You’re a stickler for acting on the basis
of scientific evidence. Where does that come from? I grew up in the inner city of Detroit with people who were not formally educated but who were wise. My father was also very inquisitive. I was influenced heavily by this and by the Jesuits in my high school, who taught me about the scientific process. They taught me there are three things: things that are known, things that are not known, and things that are believed. Very frequently doctors think of things they believe as things that are known. When you talk about cancer screening, many doctors of my generation and older never took a course that covered screening and don’t understand the basic principles.
You write some harsh things about doctors in private practice, including some here in Atlanta. Will you ever be able to eat lunch in this town again? [
Laughs] There are a group of doctors, certainly not all doctors, who have lost the meaning of the word "profession." Everything is about business, and it’s not about putting the welfare of patients first. And some of these guys, due to laziness or a focus on money, have failed to evolve. So they practice the best medicine of thirty years ago, which was when they graduated from medical school. Some of the docs who read the book may very well say, “Is he talking about me?”

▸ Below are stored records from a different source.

Organism: Homo sapiens
Source: ChEA3 tissue library, fibroblast
Content: genes co-expressed with the factor in samples of this tissue

Co-expressed genes (300):
GRHL2, ADGRV1, N4BP3, CA14, CXADR, RIMS4, KIF21B, RAB11FIP4, CBX2, CCDC88C, SALL2, ADD2, LIN28A, EIF4BP9, BEND4, ACVR2B, GALNT17, CTAGE7P, SNRPN, GCNT2, F11R, IGF2BP1, CACNA1B, VASH2, SINHCAF,
PHC1, CECR2, TRIM71, FAM169A, FGFR2, PDZD4, ZFP42, MYCN, LCK, GRB7, GNG4, HOOK1, FZD3, RP5-862P8.2, SORL1, FAM178B, FGFR4, WNK2, CD24, P2RY1, ZSCAN10, RCOR2, TUBB2B, AIF1L, GRID2,
SALL4, LRATD2, KCNG3, CBLC, GABRB3, EPHA1, ZNF525, IL17RD, AP1M2, CAMKV, GRK3, PIM2, AASS, PREX2, CELSR3, GLDC, IGSF9B, ZPLD1, LIN28B, DENND1C, KCNQ2, TC2N, PRKCQ, NPY1R, TMEM125,
VRTN, SPTBN2, GPC2, KCNK5, IQGAP2, ATCAY, GPRIN2, CCNB1IP1, EHMT2, PALD1, TMEM151B, BNIP3P9, FHIP1A, KDF1, DNMT3B, TTLL4, JARID2, TUNAR, JPH3, USP44, THEMIS, KLHDC7A, CRYGFP, MEX3A, PRSS50,
STK26, KIF26A, JADE1, IGDCC3, CTSV, MDN1, RP4-673D20.6, TLCD3B, SCNN1A, IGSF21, ARHGAP8, MAP7, PHF21B, GPR27, SACK1F, WSCD1, LLGL2, ARID3B, CHD7, MBTD1, SEPHS1, CGN, PLEKHG6, ESRP1, ADCY1,
COBL, PPP1R16B, CRIPTO, PLA2G3, VWDE, CDK18, SOCS7, SEMA6A, PRSS8, HLA-DOA, ZIC2, NANOG, SYT13, SYT6, PRSS45P, TRIM24, SELENOV, TET1, CLDN6, LONRF2, KNOP1, PROKR1, TAFA4, CRIP3, CCNJL,
TEX15, RP11-554D14.2, RBM47, B3GALT1, NKAIN1, ENTREP1, SPINT1, FOXD3, MAL2, PLEKHG4B, FHDC1, SET, KDM1A, PCDH1, CORO2A, YBX2, AQP4, CACNG5, TENT5B, B3GAT1, RCC2, LARGE2, ZDHHC22, STRBP, PATZ1,
ARFGEF3, SOX13, CDH3, RAC3, CNMD, JPH1, SLFN13, NELL2, MYOM1, DCP2, NSUN7, CDS1, DSG2, LHFPL4, CHST4, KLHL23, CRMP1, SLC7A3, AFDN, PMPCA, CDH1, CAMSAP3, CGNL1, ZNF678, IGSF9,
VANGL2, SEMA4D, TTC9, EPB41, ZNF121, CBS, CYCSP35, PAIP2B, GRIK5, PLEKHH1, DUSP16, TJP3, NUP210, TLE1, FLJ42102, PIF1, KIRREL2, PIPOX, PROM1, TERF1, KDM5B, UNC13A, SLC16A1, HIC2, RIMS3,
CENPV, FAM131B, WNK3, LRRN1, DOC2B, UGT3A2, SBK1, GARNL3, NBEAL2, CTD-2206N4.4, TDRP, NALF2, NLGN4X, RP11-568K15.1, POLR3G, HMGCR, ADRA2B, KNDC1, MYO5C, CACNA2D2, LSR, KDR, DPYSL5, ADGRL1, USP28,
PTPRZ1, PCSK9, RP11-255H23.2, HTR2C, ZSCAN2, PNMA3, SCG3, POU2F1, DSC2, FRAT2, ZNF826P, ZNF253, FGFBP3, PDE7A, CH17-60O17.11, IGHVII-44-2D, KDM6A, DIPK1B, NIPSNAP1, EPCAM, COL26A1, FREM2, TNFRSF8, HTR7, GOLGA2P7,
CRYBG2, SMPDL3B, NMRK2, NISCH, PCDH11X, KIF1A, LRRC8B, PPM1E, CKMT1B, GLS2, MFSD6L, MAD2L2, RP11-680E19.1, ARHGAP45, MARCKSL1, HCN4, LRRC61, ROR1, ZNF204P, PROKR2, ARHGAP4, CUX2, AC005176.2, GAL3ST3, PPM1H

Transcription factor: ZNF74 (zinc finger protein 74)
renin-angiotensin regulation of aldosterone production (GO:0002018)
Homo sapiens, miEAA, GO Annotations indirect mature

microRNAs (5):
hsa-miR-124-3p, hsa-miR-155-5p, hsa-miR-26b-5p, hsa-miR-34a-5p, hsa-miR-410-3p
Toll Like Receptor 4 (TLR4) Cascade R-HSA-166016
Homo sapiens, Enrichr library Reactome 2022

Set type: genes taking part in a curated pathway
Resource: https://reactome.org/download-data

Genes (140):
- CREB1 (cAMP responsive element binding protein 1)
- MAPKAPK3 (MAPK activated protein kinase 3)
- BIRC2 (baculoviral IAP repeat containing 2)
- TMED7-TICAM2 (TMED7-TICAM2 readthrough)
- PELI2 (pellino E3 ubiquitin protein ligase family member 2)
- BIRC3 (baculoviral IAP repeat containing 3)
- N4BP1 (NEDD4 binding protein 1)
- PELI3 (pellino E3 ubiquitin protein ligase family member 3)
- MAP2K3 (mitogen-activated protein kinase kinase 3)
- MAPK11 (mitogen-activated protein kinase 11)
- LBP (lipopolysaccharide binding protein)
- PPP2R5D (protein phosphatase 2 regulatory subunit B'delta)
- BTK (Bruton tyrosine kinase)
- RIPK3 (receptor interacting serine/threonine kinase 3)
- TRAF6 (TNF receptor associated factor 6)
- PPP2R1B (protein phosphatase 2 scaffold subunit Abeta)
- UBE2D1 (ubiquitin conjugating enzyme E2 D1)
- MAPK14 (mitogen-activated protein kinase 14)
- TIRAP (TIR domain containing adaptor protein)
- DNM3 (dynamin 3)
- CHUK (component of inhibitor of nuclear factor kappa B kinase complex)
- IRAK1 (interleukin 1 receptor associated kinase 1)
- CD36 (CD36 molecule (CD36 blood group))
- UBC (ubiquitin C)
- NFKBIB (NFKB inhibitor beta)
- NKIRAS1 (NFKB inhibitor interacting Ras like 1)
- FGA (fibrinogen alpha chain)
- MYD88 (MYD88 innate immune signal transduction adaptor)
- UBE2N (ubiquitin conjugating enzyme E2 N)
- HMGB1 (high mobility group box 1)
- NFKB2 (nuclear factor kappa B subunit 2)
- S100A9 (S100 calcium binding protein A9)
- FBXW11 (F-box and WD repeat domain containing 11)
- PELI1 (pellino E3 ubiquitin protein ligase 1)
- IRAK4 (interleukin 1 receptor associated kinase 4)
- TLR1 (toll like receptor 1)
- LRRC14 (leucine rich repeat containing 14)
- IRF7 (interferon regulatory factor 7)
- NKIRAS2 (NFKB inhibitor interacting Ras like 2)
- IKBIP (IKBKB interacting protein)
- RPS6KA1 (ribosomal protein S6 kinase A1)
- RPS6KA5 (ribosomal protein S6 kinase A5)
- SOCS1 (suppressor of cytokine signaling 1)
- IRAK3 (interleukin 1 receptor associated kinase 3)
- VRK3 (VRK serine/threonine kinase 3)
- MEF2C (myocyte enhancer factor 2C)
- MAP3K1 (mitogen-activated protein kinase kinase kinase 1)
- MAP2K4 (mitogen-activated protein kinase kinase 4)
- NLRC5 (NLR family CARD domain containing 5)
- RPS6KA2 (ribosomal protein S6 kinase A2)
- UBA52 (ubiquitin A-52 residue ribosomal protein fusion product 1)
- MAPKAPK2 (MAPK activated protein kinase 2)
- USP14 (ubiquitin specific peptidase 14)
- MAPK8 (mitogen-activated protein kinase 8)
- UBE2D3 (ubiquitin conjugating enzyme E2 D3)
- BPI (bactericidal permeability increasing protein)
- DNM1 (dynamin 1)
- MAP3K8 (mitogen-activated protein kinase kinase kinase 8)
- TLR6 (toll like receptor 6)
- HOXC13 (homeobox C13)
- MAP2K1 (mitogen-activated protein kinase kinase 1)
- AGER (advanced glycosylation end-product specific receptor)
- TIFA (TRAF interacting protein with forkhead associated domain)
- JUN (Jun proto-oncogene, AP-1 transcription factor subunit)
- MEF2A (myocyte enhancer factor 2A)
- IRAK2 (interleukin 1 receptor associated kinase 2)
- USP18 (ubiquitin specific peptidase 18)
- KCNH8 (potassium voltage-gated channel subfamily H member 8)
- GDNF (glial cell derived neurotrophic factor)
- SARM1 (sterile alpha and TIR motif containing 1)
- TICAM1 (TIR domain containing adaptor molecule 1)
- NOD1 (nucleotide binding oligomerization domain containing 1)
- SKP1 (S-phase kinase associated protein 1)
- PPP2R1A (protein phosphatase 2 scaffold subunit Aalpha)
- SIGIRR (single Ig and TIR domain containing)
- DNM2 (dynamin 2)
- DUSP7 (dual specificity phosphatase 7)
- DUSP6 (dual specificity phosphatase 6)
- ITGAM (integrin subunit alpha M)
- FOS (Fos proto-oncogene, AP-1 transcription factor subunit)
- NOD2 (nucleotide binding oligomerization domain containing 2)
- ECSIT (ECSIT signaling integrator)
- APP (amyloid beta precursor protein)
- MAPK9 (mitogen-activated protein kinase 9)
- SAA2 (serum amyloid A2)
- UBE2D2 (ubiquitin conjugating enzyme E2 D2)
- PTPN11 (protein tyrosine phosphatase non-receptor type 11)
- TANK (TRAF family member associated NFKB activator)
- S100A8 (S100 calcium binding protein A8)
- PPP2CA (protein phosphatase 2 catalytic subunit alpha)
- DUSP3 (dual specificity phosphatase 3)
- BTRC (beta-transducin repeat containing E3 ubiquitin protein ligase)
- PPP2CB (protein phosphatase 2 catalytic subunit beta)
- FGB (fibrinogen beta chain)
- NDUFA2 (NADH:ubiquinone oxidoreductase subunit A2)
- DUSP4 (dual specificity phosphatase 4)
- S100A12 (S100 calcium binding protein A12)
- TBK1 (TANK binding kinase 1)
- MAPK7 (mitogen-activated protein kinase 7)
- MAPK3 (mitogen-activated protein kinase 3)
- MAPK10 (mitogen-activated protein kinase 10)
- FADD (Fas associated via death domain)
- RIPK1 (receptor interacting serine/threonine kinase 1)
- RPS27A (ribosomal protein S27a)
- CUL1 (cullin 1)
- ITGB2 (integrin subunit beta 2)
- FGG (fibrinogen gamma chain)
- UBB (ubiquitin B)
- RPS6KA3 (ribosomal protein S6 kinase A3)
- RELA (RELA proto-oncogene, NF-kB subunit)
- TLR4 (toll like receptor 4)
- TAB2 (TGF-beta activated kinase 1 (MAP3K7) binding protein 2)
- TNIP2 (TNFAIP3 interacting protein 2)
- TP53 (tumor protein p53)
- TLR2 (toll like receptor 2)
- MAP2K7 (mitogen-activated protein kinase kinase 7)
- IKBKB (inhibitor of nuclear factor kappa B kinase subunit beta)
- RIPK2 (receptor interacting serine/threonine kinase 2)
- LY96 (lymphocyte antigen 96)
- UBE2V1 (ubiquitin conjugating enzyme E2 V1)
- PTPN4 (protein tyrosine phosphatase non-receptor type 4)
- IKBKE (inhibitor of nuclear factor kappa B kinase subunit epsilon)
- NLRX1 (NLR family member X1)
- LY86 (lymphocyte antigen 86)
- MAP2K6 (mitogen-activated protein kinase kinase 6)
- CD180 (CD180 molecule)
- S100B (S100 calcium binding protein B)
- NFKB1 (nuclear factor kappa B subunit 1)
- IKBKG (inhibitor of nuclear factor kappa B kinase regulatory subunit gamma)
- TAB1 (TGF-beta activated kinase 1 (MAP3K7) binding protein 1)
- TRAF3 (TNF receptor associated factor 3)
- MAPK1 (mitogen-activated protein kinase 1)
- CASP8 (caspase 8)
- NFKBIA (NFKB inhibitor alpha)
- S100A1 (S100 calcium binding protein A1)
- MAP3K7 (mitogen-activated protein kinase kinase kinase 7)
- TAB3 (TGF-beta activated kinase 1 (MAP3K7) binding protein 3)
- IRF3 (interferon regulatory factor 3)
- ALPK1 (alpha kinase 1)
- PLCG2 (phospholipase C gamma 2)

She walks through the emergency-room doors sometime in the early morning. In a plastic bag, she carries an object wrapped in a moist towel.
She is not bleeding. She is not in shock. Her vital signs are okay. There is no reason to think that she will collapse on the spot. Since she is not truly an emergency patient, she is triaged to the back of the line, and other folks, those in immediate distress, get in for treatment ahead of her. She waits on a gurney in a cavernous green hallway.
The “chief complaint” on her chart at Grady Memorial Hospital, in Downtown Atlanta, might have set off a wave of nausea in a hospital at a white suburb or almost any place in the civilized world. It reads, “My breast has fallen off. Can you reattach it?”
She waits for at least four hours—likely, five or six. The triage nurse doesn’t seek to determine the whereabouts of the breast.
Obviously, the breast is in the bag.
I am making rounds on the tenth floor when I get a page from Tammie Quest in the Emergency Department.
At Grady, we take care of patients who can’t pay, patients no one wants. They come to us with their bleeding wounds, their run-amok diabetes, their end-stage tumors, their drama. You deal with this wreckage for a while and you develop a coping mechanism. You detach. That’s why many doctors, nurses, and social workers here can come off as if they have departed for a less turbulent planet.
Tammie is not like that. She emotes, and I like having her as the queen of ER—an experienced black woman who gives a shit. When Dr. Quest pages me, I know it isn’t because she needs a social interaction. It has to be something serious.